When your partner confronts you or asks you questions he/ she is entitled to get answers to; don’t become defensive or make your partner feel he/ she is at fault for asking. You are to be accountable to your partner. Only suspects become defensive and make their partner appear the bad person when their partner asks questions.
- “Don’t change for the worse”
Your partner chose you, married you because you treat him/ her good. Now that you are a couple, years later, don’t change, don’t take your partner for granted, don’t become casual and insensitive, don’t stop treating your partner as someone special.
- “Don’t make your partner feel replaced”
Now that you’ve stayed together for long, don’t be lured by someone new. Your attention shouldn’t start targeting a new wonder in your life. No one should take your partner’s place.
- “Keep your partner’s secrets”
When your partner confides in you don’t break his/ her trust. Keeping secrets shows security.
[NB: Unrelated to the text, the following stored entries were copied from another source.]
Fatty acids biosynthesis in Leclercia adecarboxylata USDA-ARS-USMARC-60222

Genome GCF_001518835.1 (Gammaproteobacteria); 15 of 15 orthologous groups present.

- AccA, Acetyl-CoA carboxylase alpha subunit (COG0825; EC 6.4.1.2): APT61_RS18180 (WP_032616629.1, 319 aa)
- AccB, Biotin carboxyl carrier protein (COG0511): APT61_RS02375 (WP_032614580.1, 156 aa)
- AccC, Biotin carboxylase (COG0439; EC 6.3.4.14): APT61_RS02370 (WP_032614582.1, 449 aa)
- AccD, Acetyl-CoA carboxylase beta subunit (COG0777; EC 6.4.1.2): APT61_RS01935 (WP_059307064.1, 277 aa), APT61_RS06695 (WP_032612845.1, 301 aa)
- FabD, Malonyl CoA-acyl carrier protein transacylase (COG0331; EC 2.3.1.39): APT61_RS01955 (WP_059307068.1, 298 aa), APT61_RS13990 (WP_059308267.1, 309 aa)
- FabH, 3-oxoacyl-[acyl-carrier-protein] synthase III (COG0332; EC 2.3.1.41;EC 2.3.1.180): APT61_RS13995 (WP_032617550.1, 317 aa)
- FabG, 3-oxoacyl-[acyl-carrier-protein] reductase (COG1028; EC 1.1.1.100): APT61_RS01235 (WP_059307005.1, 252 aa), APT61_RS01325 (WP_032615014.1, 264 aa), APT61_RS01340 (WP_059307012.1, 243 aa), APT61_RS03750 (WP_032614114.1, 298 aa), APT61_RS04150 (WP_032613873.1, 247 aa), APT61_RS04305 (WP_059307257.1, 253 aa), APT61_RS05185 (WP_032613441.1, 249 aa), APT61_RS05200 (WP_032613438.1, 200 aa), APT61_RS06100 (WP_082697321.1, 241 aa), APT61_RS07330 (WP_059307525.1, 257 aa), APT61_RS09025 (WP_059307672.1, 246 aa), APT61_RS09540 (WP_059307713.1, 253 aa), APT61_RS10390 (WP_059307822.1, 258 aa), APT61_RS11225 (WP_059307930.1, 249 aa), APT61_RS11540 (WP_059307975.1, 225 aa), APT61_RS12145 (WP_059308044.1, 240 aa), APT61_RS12805 (WP_059308130.1, 254 aa), APT61_RS13080 (WP_059308156.1, 253 aa), APT61_RS13985 (WP_032617552.1, 244 aa), APT61_RS14505 (WP_032617451.1, 294 aa), APT61_RS16580 (WP_059308534.1, 247 aa), APT61_RS16615 (WP_032616988.1, 251 aa), APT61_RS23875 (WP_230430730.1, 51 aa)
- FabA, 3-hydroxymyristoyl/3-hydroxydecanoyl-[acyl carrier protein] dehydratase (COG0764; EC 4.2.1.59): APT61_RS01380 (WP_059307020.1, 117 aa), APT61_RS14785 (WP_032617398.1, 172 aa), APT61_RS18205 (WP_007373234.1, 151 aa)
- FabI, Enoyl-[acyl-carrier-protein] reductase (COG0623; EC 1.3.1.9): APT61_RS09635 (WP_032611146.1, 262 aa)
- FabB, 3-oxoacyl-[acyl-carrier-protein] synthase (COG0304; EC 2.3.1.41): APT61_RS01335 (WP_059307011.1, 409 aa), APT61_RS01350 (WP_059307014.1, 388 aa), APT61_RS06660 (WP_032612857.1, 405 aa), APT61_RS13975 (WP_032617553.1, 413 aa)
- PaaJ, Acetyl-CoA acetyltransferase (COG0183; EC 2.3.1.9): APT61_RS01120 (WP_032615079.1, 387 aa), APT61_RS04280 (WP_032613822.1, 392 aa), APT61_RS06605 (WP_059307456.1, 436 aa), APT61_RS10070 (WP_059307776.1, 401 aa)
- FadB, 3-hydroxyacyl-CoA dehydrogenase (COG1250; EC 1.1.1.35): APT61_RS01125 (WP_059306997.1, 729 aa), APT61_RS06610 (WP_059307457.1, 715 aa), APT61_RS10060 (WP_059307775.1, 473 aa)
- CaiD, Enoyl-CoA hydratase/carnithine racemase (COG1024; EC 4.2.1.17;EC 4.2.1.149): APT61_RS01125 (WP_059306997.1, 729 aa), APT61_RS06610 (WP_059307457.1, 715 aa), APT61_RS09615 (WP_032611157.1, 289 aa), APT61_RS10050 (WP_059307773.1, 255 aa), APT61_RS10055 (WP_059307774.1, 261 aa)
- CaiA, Acyl-CoA dehydrogenase (COG1960; EC 1.3.99.-): APT61_RS09000 (WP_059307670.1, 375 aa), APT61_RS18010 (WP_059308683.1, 814 aa), APT61_RS20295 (WP_059308900.1, 540 aa)
- AcpP, Acyl carrier protein (COG0236): APT61_RS01395 (WP_059307021.1, 84 aa), APT61_RS01400 (WP_032614983.1, 85 aa), APT61_RS13980 (WP_003857954.1, 78 aa)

- “Tell off other suitors”
When other people try to break up the two of you, tell them off. Don’t let your partner fight the person trying to tempt you, you be the one to tell that person to keep off.
- “Defend your partner”
Defend your partner’s name, keep your partner’s honor. Stand up for your partner when he/ she is being talked badly about by your family, friends or the public. Let your partner find in you a soldier to ride with through thick and thin.
- “Maintain a healthy sex life”
It is scary when the person you are married to and faithful to no longer wants to touch you or make love to you. It is the surest way for your spouse to feel insecure, thinking you must be getting sex from someone else. Don’t let each other feel this way, find ways to spice up sex, if the bedroom has become boring.